What he is not happy about is the department’s failure to schedule a hearing on the matter of curtailment, which he says IGWA has been asking for for two years since the water call was made.

“The department hasn’t provided due process for us, and that’s what really bothers me,” he said. “If folks can force curtailment before a hearing, that really jeopardizes that process.”
  

IGA attorney Candice McHugh -- with Racine, Olson, Nye, Budge & Bailey legal firm in Boise -- said Friday afternoon she would be filing the plan with the Water Department by day’s end.

The plan stipulates the water would go to late-season aquifer recharge, she said, and “is contingent upon no curtailment of ground-water users.”

When contacted about 2 p.m. on Friday, Lynn Tominaga, IGWA executive director, said he knew nothing of a supplemental plan and that individual pumpers would have to decide for themselves based on their specific situation how they wanted to proceed.

About two hours later, Tominaga called Times/News to correct his earlier statement.

“I’ve known for the last couple of days we were working on something to submit to the (IDWR) director,” he said. “But I thought we were going to file it next week because the director is in Alaska and won’t be back till Monday.”

He added that his organization’s attorney called Friday afternoon and told him she was going to file that day and said he “thought he better change his tune fast.”

“I didn’t really want to get people’s hopes up,” he said. “We don’t know if it’s going to go through, I didn’t want to give false hope.”

Whether the offered plan will be acceptable is yet to be known, said IDWR’s McLaughlin at about 3:30 p.m. on Friday.

“What will happen is we will receive this mitigation plan -- which the media tells us is coming -- and the director and technical and legal staff will take a look at it on Monday and Tuesday,” he said.

McLaughlin said the department should have a better idea on Thursday whether or not curtailment for the IGWA water users will go into effect the following day.

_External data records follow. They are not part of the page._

m2 part of nucleus parabrachialis pigmentosus
Mus musculus (genes given as human orthologs), Harmonizome dataset Allen Brain Atlas Adult Mouse Brain Tissue Gene Expression Profiles

Set type: tissue
Association: gene-tissue associations by differential expression of gene across tissues
Measurement: gene expression by in situ hybridization

High expression (744):
PTGER4, NTF3, SLC46A2, LCLAT1, COXFA4L3, OR4D5, PTPRU, RMDN2, HOXB2, VIPR2, AKR1B1, ALDH1A1, CHCHD1, ATP6V1G1, APBA1, GHR, SIRT4, SLC6A3, GNAT2, KBTBD2, CCDC89, NTSR1, OR4Q3, GLB1, FOXA1,
TMEM62, QPRT, SDC2, SLC10A4, WDR11, CCDC71L, TADA2B, SHCBP1, PLB1, TACR3, MCTS1, DHPS, RNF135, DDX3X, LRRFIP1, CDC6, DBX1, IL36B, TEDDM1, VCL, BPNT1, TBC1D4, BARD1, MCEMP1, TRIP11,
HDAC11, SACK1D, HGD, LRRC3B, C19orf53, MMP23B, SDAD1, FEM1B, FTH1, CHRNA1, LPCAT1, CCDC138, IFIT1, VPS51, SUFU, SGCZ, BBS5, DENND3, DNTT, SYCE3, EN1, IGF2R, TPD52, RGN, PAX7,
CCDC158, ST6GAL2, SLC18A2, MBD5, SWSAP1, GLYCTK, ZMPSTE24, FAF2, ATG2A, EBPL, CHRNB3, PBDC1, KCND3, REG3A, CMBL, GASK1A, CYTH1, CHAF1A, CAND2, TTC5, STAT6, ZNF180, PPM1N, DCP1B, DCAF11,
CHRNA5, UGT3A1, OR52H1, CHAF1B, HAUS2, NTN1, SLC39A4, CISH, RAI14, A1BG, GOLGA7, TEX35, ITIH1, CPNE1, EIF2B3, MAP9, CNTNAP4, ANKRD34A, GCH1, VPS52, CEPT1, MAPK1IP1L, PAPPA, SLC25A13, DENND2C,
CEP170, MYRF, IBA57, G6PC3, ODF4, DNA2, CDS2, WDR25, ALX1, PCDHGA2, PRR5L, MTX2, FDFT1, SEZ6L, PLIN3, USPL1, MCM8, KANK4, ZNF628, CEBPG, PARM1, CFAP97, AGK, NSUN6, SCRG1,
RIT1, SMTNL2, ACTN2, LIN28B, MROH7, MOSPD2, SGCD, USP9X, ACACA, ANKRD34B, DNAJC25, CWF19L2, SLC1A4, SCN7A, BCL2, SERPINA11, FMNL3, SMPX, AIDA, SPATA32, COLGALT2, FBXO28, DLGAP5, IFNK, PRSS50,
TRPC6, IFI16, SPA17, CLYBL, BRCA2, SEMA6D, RAD51C, UQCRFS1, ALPK3, C2CD4C, MAP2K4, DAPK3, EIF4G3, SLC35F4, SERPINI2, NAGS, GALC, POM121L2, MED19, GGCT, FZD2, ZNF658, CRYBG2, MFSD2B, HACD1,
SAG, COMMD2, EEF1E1, CADPS2, CLRN3, DLK1, EPHB2, TIMCC, CD70, NOL7, NT5E, CASK, SPRTN, NDUFAF2, PLPP5, PLXNB3, CTNNA3, BMPR2, WNT5A, DNMT3B, CPXM1, CASP9, DNMBP, SLC49A4, NRARP,
CASP16P, LEP, DDC, SAT2, HGH1, RHOJ, SMARCA1, CCDC8, STAT2, ZNF551, MSMO1, TFAP2D, HOXD8, ABRA, SLC9B2, HIPK4, CHCHD4, GARNL3, SLC39A7, ANKRD11, RPP40, CARMIL3, CTNNA1, FIBIN, EPM2A,
GUCY2C, TSKU, PHYKPL, HELQ, RIT2, PCDHA2, CMKLR1, RHOA, MISO1, ARL6IP1, LPAR1, AURKA, SEPTIN3, SGO2, CCDC6, IDI1, INSIG1, RASA1, VSTM4, TARM1, LRRC55, SLC38A10, GARIN5A, NYX, DCC,
LRRN4CL, RIGI, RNMT, SRP14, BNIPL, ROPN1L, DYNLT5, RET, COL19A1, ZNF395, ATRIP, HSPA13, PGM1, SLC35G2, FAM184A, CD180, CD69, GP9, MSH3, RRAGB, CHRM5, ABCG8, KLHL1, KCNG3, PRSS56,
RCN2, HIP1R, ANKRD13D, SLC17A8, FAM174C, RPL35, MBOAT1, ARID4B, SLC6A4, MPZL3, TMC1, DAZAP2, RRAGA, VASH2, SDF4, OR11H6, TNN, NPRL3, PTCRA, VIT, ALDH3B1, EN2, RTN4IP1, RBMS3, PALMD,
EBI3, TWIST2, SYT17, SENP1, RNF34, CST3, PRDX2, SLC25A29, CRYBA2, TNFRSF10A, ERI1, XRCC3, TAS2R16, INO80C, BCL2L1, KCNH8, SHCBP1L, USF2, LTBP1, SCN9A, BEND3, CYS1, PTPN14, PNOC, AQP8,
SERTAD4, CDCA3, ISL2, SPTSSA, ZNF91, PCDH9, IDH1, KLF6, PDE8A, KCTD21, CTBP1, KCNIP4, RAB29, SEC24A, CREBZF, APOB, MOSPD3, SELP, PANX1, TFPI, CABP4, NRIP2, KDM2A, MCRIP1, UTP14C,
CHRDL1, GHSR, OMP, PATZ1, LRRC69, LIX1, FAM50A, SLC25A51, LANCL3, IGSF10, MUC6, USP18, WASF3, TAOK2, ITK, SAP130, PDILT, TMEM127, MRPL34, ACOX1, RSPH3, IDO1, PPP4C, SREBF2, CAST,
NEIL1, TEX36, SLC25A42, RPL26, TMPRSS12, CIMAP1D, DHX34, MGAM, HDHD3, ARID1B, ERMARD, PUF60, EPCAM, NUP98, SELPLG, FAH, AK3, PRKX, DISP1, MICU3, HINT2, SPEN, CHD5, RPL37A, CDYL2,
PMEL, SSC5D, CSRP3, MAGEE1, TEKTL1, TSSK4, P4HTM, RCAN3, CHCHD5, RCAN2, N4BP3, SLCO3A1, KLHL18, TM4SF20, LPL, EPHA3, SOX8, SPG11, ACP6, CDH13, ZNF618, RSBN1, XIAP, HMCN1, PTPN11,
HPSE2, EIF3L, COL11A1, GLRA3, CCT4, SLITRK4, TM9SF4, TEX11, MAD1L1, PIK3CG, RFXANK, FBXO25, KLRG1, ONECUT1, IL2RG, PICK1, NOXRED1, HDGFL3, NUP133, OTX1, COPS6, MAST2, PNKP, LRRC18, VEPH1,
TNFRSF14, IFNLR1, UAP1L1, NRSN2, SPMAP2L, SLC16A3, MC3R, DDIAS, TLE2, OR56A4, ST8SIA3, TAS2R4, SLX4, CYP3A7, GZF1, ANXA1, CCDC28A, MINDY1, XPC, CASR, METTL26, PTK2, C5AR2, CYTH4, GFRA3,
UBR4, ADGRA3, PHB2, RASA2, WIPF2, ZNF622, NDNF, CHRNA3, TBATA, CCDC83, ALDH1A3, HOGA1, PKD1L2, SMURF2, PGGHG, PAX5, SLC7A7, GLI1, TCP11L1, MED28, DNAJC6, DPT, ZNF879, ALX4, CERS2,
LRRC52, INTS12, CHRNA7, UCK1, LOC102723903, MYO15A, SPRYD3, TRIM24, CNTN1, CPM, OSR2, FGF4, CDKN1B, IL13RA2, TYW3, BEX4, CCDC78, GFRA1, ANKRD60, ENPP4, ULBP1, FGF3, FMO2, GREM1, SF3B2,
SYCE2, GPALPP1, CDH8, DUSP2, CEP70, SSR2, FHIP2A, NHLH1, RPS10, ASPA, NDUFA7, SEPTIN12, LEO1, IL7R, ST6GALNAC3, RNF222, ZBTB21, DDX11, ERO1A, NUS1, IFI35, VHL, PHF7, ARL10, TBC1D10C,
CBY3, ADGRV1, METTL15, GLRA2, ZNF667, ZNF804B, SCIN, WSCD1, YES1, MYD88, TMEM245, THOC5, GTPBP8, RTL6, DECR1, OR13J1, AP3B1, CLPTM1, DRAM1, CRACR2B, DPYSL5, HAPLN2, TMOD1, TUBA3E, RUFY2,
LIN9, HOXA6, PLCXD2, SYTL5, PAX3, MFSD12, ICAM1, IQCJ, OGFOD3, TOLLIP, KRT40, ENPP5, ZNF142, CFAP20DC, WDR75, ZNF691, ART5, ID1, AGGF1, PLCH1, ZBTB49, SMC2, CHRNA2, SUPT4H1, TMEM208,
PSAPL1, MAGEE2, DRAM2, FRMPD1, B3GALT1, SLAIN2, JAM3, ZSWIM7, CNGA1, OXLD1, TNIP3, ACTR5, SC5D, NTPCR, DARS1, GABBR1, ADPRM, BCS1L, VAX2, GPT2, ITPK1, C9orf40, CERS3, MYLK3, NCF4,
RAD51B, TONSL, SLC16A5, HGS, DPH2, STON2, CLPX, EPPIN, TOM1L1, PCDHB1, SULT2B1, NPBWR1, ASNSD1, HPX, TDRD7, ZNF513, LOC728637, DMAC2L, TSTD1, MAPK8IP1, ANXA4, OSBPL1A, EFCAB11, IQCB1, RAB34,
PRSS42P, CLINT1, ABCC12, DIP2B, PPY, IRGQ, PPP3R2, LRPAP1, UGT8, ANKRD6, PNMA5, ANXA9, GRTP1, TBC1D9B, SLC22A3, EFCAB5, HDAC10, TXN2, NSD2, GSX2, VPS35L, AGPAT4, GUCY2F, SRSF3, HTR1A,
APBA3, SNX25, MFSD6, KLRB1, CCDC97, USP53, TRMT10B, POLR3K, GRB10, RIC8A, HUS1, P2RY13, AP1S3, EQTN, MARS2, ZDHHC2, KICS2, NR2E3, PREP, IQUB, MUM1, ZNF585A, CCT7, TMEM260, ATP6V0E2,
ESD, SECISBP2L, CYBC1, CDK18, LXN, ACSL3, BABAM2, CYB561D2, PANK4, MEA1, POU2AF3, MPO, CFB, ATAD2, TFAP2C, OR2V2, GYS1, PIGY, RIDA

Low expression (504):
DRC5, ITPRIP, STPG3, FBXO46, GNG10, ZDHHC18, SLC10A5, TRAT1, LNX1, ATP10A, EPC2, IL18RAP, NEK3, HIF1AN, RGR, ATP6V1G3, SEPHS2, EIF2A, RIBC1, KLK10, BAG4, OAS3, INTS6, MOS, FAM107A,
MNMIP1, LCMT2, MAK16, SQOR, TXK, AP4S1, HABP2, RUNX1T1, RBM44, SPATA46, RBFOX1, BCL2L11, NOC4L, DNAAF5, CCDC57, INAVA, PPDPF, SLC9A3, IZUMO1R, CDKL3, CSTF1, MAPK15, SPOCK1, ADAMTS14, MRPL41,
MOB3C, RAPGEF6, OR51F2, MAP3K14, PLSCR4, HOMER3, MESP1, ADAM21, C9orf50, NDP, NASP, CENPK, ZNF608, TMEM273, ADORA1, SORBS1, CELF5, IQGAP3, PUS3, ZNF469, FIRRM, RPL7L1, MAFB, LACTB, GDPGP1,
ADAM18, FNDC3B, CFAP96, CA7, C1orf146, OR51D1, NHLRC3, VAMP7, TTC24, HIVEP3, PIEZO2, DNAH14, TRIM71, FOXR2, TBC1D2, KRT36, MTR, TBCCD1, SPP2, SLC17A5, PLEKHA4, PRKCD, LOC728763, HTRA1, ACTL7A,
XPA, RALY, OPRD1, ARL13B, SHBG, SELENBP1, YAE1, CA5B, FABP6, CRTC1, PSMD8, NEUROD4, TSLIG3A, APBA2, PRKD3, TRIP6, ERP27, SLC17A7, DUSP18, GM2A, GTF2A1, NINL, ZNF420, ARL13A, FAM131A,
GFY, MAPK14, OBP2B, SARS2, MPEG1, RASA3, KCNV1, NAB2, PIK3R1, IL23A, SHC4, CTU1, JMJD6, COX18, HSF1, ATP4B, CLPB, SCUBE1, HLF, PIM3, CTSW, KRT79, ZIC2, FRAT2, ADAM2,
MRGPRX3, REG1B, SOX30, ID2, TMEM131, BTBD2, JAZF1, CYP20A1, KRT34, ZNF426, C11orf68, LSR, ASGR2, FEZF2, ANKRD13C, NAT14, ORC4, HSD3B2, CLEC4G, PRR3, NFAM1, CKAP2, BHLHA9, KLHL31, MTMR12,
TMEM215, CSTPP1, CZIB, DDX3Y, TBXA2R, NLRP10, UNC13D, ATF1, PIGK, MEAF6, SSTR3, MDFIC, KCNMB1, KRTAP15-1, ALPL, PPP3CA, ECHDC2, GLMN, RTN4RL2, RAB19, TRIO, ISLR2, KLHL12, CDYL, TARDBP,
ZDHHC24, ARMC3, DRC9, ITGB1BP2, ADGRG7, GALR3, HARBI1, TOMM34, FURIN, SRSF9, FAM76B, CA11, TBC1D9, KRT27, GKN2, SACK1C, ARV1, RSPO4, MS4A2, C5AR1, METAP2, ACR, IQCC, CACNA1S, PROZ,
CCDC39, NFKBIZ, SLC41A1, CCDC121, LMNB1, CENPT, KCNK4, TBPL1, ROCK2, SPATA22, CHRNA10, PEBP4, COX7A1, DSCC1, RNF20, PRR29, CCHCR1, IL7, TTPA, TSACC, PPP2CA, CDH17, LY6D, CIC, XPO5,
SLC31A1, RETREG3, MSC, SMAD2, TMEM267, ARL5B, INTS7, FGF9, SLC10A3, HRH3, RFC5, GSTK1, PLPPR1, LGR4, CENPP, FCN1, WDR76, SDCBP2, KIF2B, SLC34A2, SEPTIN1, NPL, S100A13, SLC39A2, SACK1A,
ZNF287, GIT1, DDIT4, ADCY1, KDM7A, MRPL53, ADAMTS13, TMEM71, SEC24D, MLEC, ZCWPW1, ROR1, TP63, CLEC18B, REV1, SCNN1A, CYTH2, SH3BP5, CFAP157, CNEP1R1, CNFN, MYO18A, LIAT1, PGBD5, MAN2A1,
NFATC4, ARL14, COBLL1, TRMT13, ORC2, SLC10A7, FAM81A, PRKD2, SLC41A2, FXYD4, OTUB2, DNAH10, CDH12, GABRA5, C15orf40, UCMA, NAA20, RBM46, FAT1, ZNF770, TRAPPC1, FKBP5, EFCC1, NEURL3, SRA1,
KLF8, SH3TC1, TAF3, LAP3, VPS45, NPB, OPN1SW, MYH3, MAN2A2, SAMD8, CPA2, PTBP3, P2RY6, SEMA6B, SF3A3, ZSWIM8, SAMD7, ATP6V1D, SLC2A8, ABRAXAS1, ZNF580, PDE7B, ITPA, TXLNA, SSTR5,
MLLT10, ADGRB1, CLN6, VOPP1, HMX2, DHRS7B, FOXS1, ZFAND1, PRRG2, GPR39, IQCK, RPUSD1, PCDHGA4, SLAMF9, PLEC, SMYD4, TCOF1, DIXDC1, SNTB2, SPTBN4, TAX1BP1, EPC1, IFT43, FLVCR1, MYCL,
BFAR, HYCC1, RPL37, TESC, ZMYM1, VEGFC, SCAMP2, BRSK1, COL20A1, MPL, PEAK1, CALHM4, GSTM5, ERCC3, C7orf25, XYLT2, ADGRF2P, THYN1, RASL11B, SOCS6, TMEM80, SBSN, PRRG1, SRL, DNAAF3,
CHST15, ZC3H4, RASGRP4, FBXO16, ODAD2, KIF15, ISG20L2, PWWP2B, SLC33A2, KCNK18, DNAJC3, AHR, SCYL2, HAGH, DMXL1, BCL9L, ACBD5, PRELID3A, KCNS2, KLF12, CYB5D2, LCMT1, NUDT3, NCR1, PUDP,
ROBO3, KATNIP, LIMK1, RILP, ACSM3, JAGN1, JPH1, ANXA6, DHRS7, TBP, SAXO2, CITED2, FER1L5, FOXD1, CLDN6, CYP4A22, INPP1, SAFB2, ATP23, KRT39, STIM2, RNFT1, PABPC1, TNFRSF13B, LGALS4,
HCN1, WDHD1, ACP3, GBGT1, EPPIN-WFDC6, RAB5IF, UTS2B, SERPINB9, TMED6, STXBP5, RNF146, KHDRBS3, CPSF4, SORCS2, ASXL3, PLXND1, IRX6, GMPPB, LCN8, KLF10, GOLGA1, MIER2, IDE, PABIR1, OXR1,
ERMAP, NEU1, HBP1, FMN1, SP110, KCTD13, PGPEP1, LHX6, WBP11, POR, APOH, MYO7A, C3orf70, SLC25A45, ARL8B, MINDY3, CLMP, TWIST1, HERC3, PADI1, ZFP62, NAB1, MRC2, ADAMTS20, HPGDS,
NAAA, RAPGEFL1, GZMA, STAC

Phil Rassier, deputy attorney at IDWR, said it would be inappropriate to say whether the additional 10,000 acre-feet would be sufficient.

“The curtailment order sets out the shortfall for each of the rights” in cubic feet per second, he said. “You don’t really know what the acre-feet is going to translate in cfs.”

It also will depend on where the proposed injection site is for aquifer recharge, he said. The department uses a model to determine what impact it will have on the spring areas affected, he added.

The call is for 30 cfs in the Blue Lakes call and 23 cfs in the Clear Springs call, he said. The original plan IGWA offered left the Blue Lakes call 6 cfs short and the Clear Springs call 10 cfs short.